Please give back, word for word, each line from the start of the entries through the one in which "1-O-methyltransferase | H(+)" is found.
···
Ubiquinone and other terpenoid-quinone biosynthesis in Salinispora tropica (strain ATCC BAA-916 / DSM 44818 / CNB-440)
Subsystem of Path2Models BMID000000141604, a genome-scale metabolic model of Salinispora tropica (strain ATCC BAA-916 / DSM 44818 / CNB-440). It holds 17 reactions and 15 genes.
The model assigns no subsystems; reactions are grouped by the KEGG pathway of their KEGG reaction. Arrows are two-way because the pipeline did not curate directions.

reaction | equation | compartment | EC | gene rule | PMID
S-adenosyl-L-methionine:3-polyprenylcatechol 1-O-methyltransferase | H(+) + S-adenosyl-L-homocysteine + 2-Polyprenyl-6-methoxyphenol ⇌ S-adenosyl-L-methionine + 2-Polyprenyl-6-hydroxyphenol | intracellular | 2.1.1.222 | STROP_RS21515 [Strop_4266] | -
S-adenosyl-L-methionine:3-(all-trans-octaprenyl)benzene-1,2-diol 2-O-methyltransferase | H(+) + 2-methoxy-6-(all-trans-octaprenyl)phenol + S-adenosyl-L-homocysteine ⇌ S-adenosyl-L-methionine + 3-(all-trans-octaprenyl)benzene-1,2-diol | intracellular | 2.1.1.222, 2.1.1.64 | STROP_RS21515 [Strop_4266] | -
R04987 | 3-(all-trans-octaprenyl)benzene-1,2-diol + H2O + NADP(+) ⇌ H(+) + 2-octaprenylphenol + dioxygen + NADPH | intracellular | 1.14.13.- | - | -
3-octaprenyl-4-hydroxybenzoate carboxy-lyase | H(+) + 4-hydroxy-3-octaprenylbenzoate ⇌ CO(2) + 2-octaprenylphenol | intracellular | 4.1.1.- | STROP_RS20620 [Strop_4092] or STROP_RS20630 [Strop_4094] or MetaCyc_GI49_4145_MONOMER or MetaCyc_GI49_4147_MONOMER | -
4-hydroxy-3-polyprenylbenzoate carboxy-lyase | H(+) + 4-Hydroxy-3-polyprenylbenzoate ⇌ CO(2) + 2-Polyprenylphenol | intracellular | 4.1.1.- | STROP_RS20620 [Strop_4092] or STROP_RS20630 [Strop_4094] | -
4-Hydroxyphenylpyruvate:oxygen oxidoreductase (hydroxylating,decarboxylating) | CO(2) + homogentisate ⇌ 3-(4-hydroxyphenyl)pyruvate + dioxygen | intracellular | 1.13.11.27 | hppD [Strop_2727] or hppD [Strop_4250] or MetaCyc_GI49_2524_MONOMER or MetaCyc_GI49_2761_MONOMER or MetaCyc_GI49_4306_MONOMER | -
L-tyrosine:2-oxoglutarate aminotransferase | 2-oxoglutarate + L-tyrosine zwitterion ⇌ 3-(4-hydroxyphenyl)pyruvate + L-glutamate | intracellular | 2.6.1.1, 2.6.1.5, 2.6.1.57, 2.6.1.9 | STROP_RS16000 [Strop_3195] or hisC [Strop_4252] | -
R08781 | S-adenosyl-L-homocysteine + Ubiquinone ⇌ S-adenosyl-L-methionine + 2-Polyprenyl-3-methyl-5-hydroxy-6-methoxy-1,4-benzoquinone | intracellular | 2.1.1.114, 2.1.1.64 | STROP_RS21515 [Strop_4266] | -
R05614 | H(+) + S-adenosyl-L-homocysteine + Ubiquinone-8 ⇌ S-adenosyl-L-methionine + 5-hydroxy-6-methoxy-3-methyl-2-octaprenyl-1,4-benzoquinone | intracellular | 2.1.1.64 | STROP_RS21515 [Strop_4266] | -
R06859 | H(+) + Phylloquinone + S-adenosyl-L-homocysteine ⇌ S-adenosyl-L-methionine + demethylphylloquinone | intracellular | 2.1.1.163 | STROP_RS20495 [Strop_4067] | -
S-adenosyl-L-methione:demethylmenaquinone methyltransferase | H(+) + S-adenosyl-L-homocysteine + Menaquinone ⇌ S-adenosyl-L-methionine + 2-Demethylmenaquinone | intracellular | 2.1.1.163 | STROP_RS20495 [Strop_4067] | -
R08774 | S-adenosyl-L-homocysteine + 2-Polyprenyl-3-methyl-6-methoxy-1,4-benzoquinone ⇌ S-adenosyl-L-methionine + 2-Polyprenyl-6-methoxy-1,4-benzoquinone | intracellular | 2.1.1.201 | STROP_RS20495 [Strop_4067] | -
methyltransferase | H(+) + S-adenosyl-L-homocysteine + 2-Octaprenyl-3-methyl-6-methoxy-1,4-benzoquinone ⇌ S-adenosyl-L-methionine + 6-methoxy-2-octaprenyl-1,4-benzoquinone | intracellular | 2.1.1.163, 2.1.1.201 | STROP_RS20495 [Strop_4067] | -
NADH:menaquinone oxidoreductase | H(+) + NADH(2-) + Menaquinone ⇌ NAD(+) + Menaquinol | intracellular | 1.6.5.2 | STROP_RS07055 [Strop_1404] | -
NADH:phylloquinone oxidoreductase | H(+) + NADH(2-) + Phylloquinone ⇌ phyllohydroquinone + NAD(+) | intracellular | 1.6.5.2 | STROP_RS07055 [Strop_1404] | -
Polyisopentenylpyrolinate:4-hydroxybenzoate nonaprenyltransferase | H(+) + diphosphate(3-) + 4-Hydroxy-3-polyprenylbenzoate ⇌ 4-hydroxybenzoate + all-trans-Polyprenyl diphosphate | intracellular | 2.5.1.-, 2.5.1.39 | mqnP [Strop_4093] | -
all-trans-octaprenyl-diphosphate:4-hydroxybenzoate 3-octaprenyltransferase | 4-hydroxybenzoate + all-trans-Octaprenyl diphosphate ⇌ diphosphate(3-) + 4-hydroxy-3-octaprenylbenzoate | intracellular | 2.5.1.-, 2.5.1.39 | mqnP [Strop_4093] or MetaCyc_GI49_4323_MONOMER | -

Genes: STROP_RS21515, STROP_RS20620, STROP_RS20630, MetaCyc_GI49_4145_MONOMER, MetaCyc_GI49_4147_MONOMER, hppD, MetaCyc_GI49_2524_MONOMER, MetaCyc_GI49_2761_MONOMER, MetaCyc_GI49_4306_MONOMER, mqnP, MetaCyc_GI49_4323_MONOMER, STROP_RS20495, STROP_RS07055, STROP_RS16000, hisC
···
SOLUTION
Ubiquinone and other terpenoid-quinone biosynthesis in Salinispora tropica (strain ATCC BAA-916 / DSM 44818 / CNB-440)
Subsystem of Path2Models BMID000000141604, a genome-scale metabolic model of Salinispora tropica (strain ATCC BAA-916 / DSM 44818 / CNB-440). It holds 17 reactions and 15 genes.
The model assigns no subsystems; reactions are grouped by the KEGG pathway of their KEGG reaction. Arrows are two-way because the pipeline did not curate directions.

reaction | equation | compartment | EC | gene rule | PMID
S-adenosyl-L-methionine:3-polyprenylcatechol 1-O-methyltransferase | H(+) + S-adenosyl-L-homocysteine + 2-Polyprenyl-6-methoxyphenol ⇌ S-adenosyl-L-methionine + 2-Polyprenyl-6-hydroxyphenol | intracellular | 2.1.1.222 | STROP_RS21515 [Strop_4266] | -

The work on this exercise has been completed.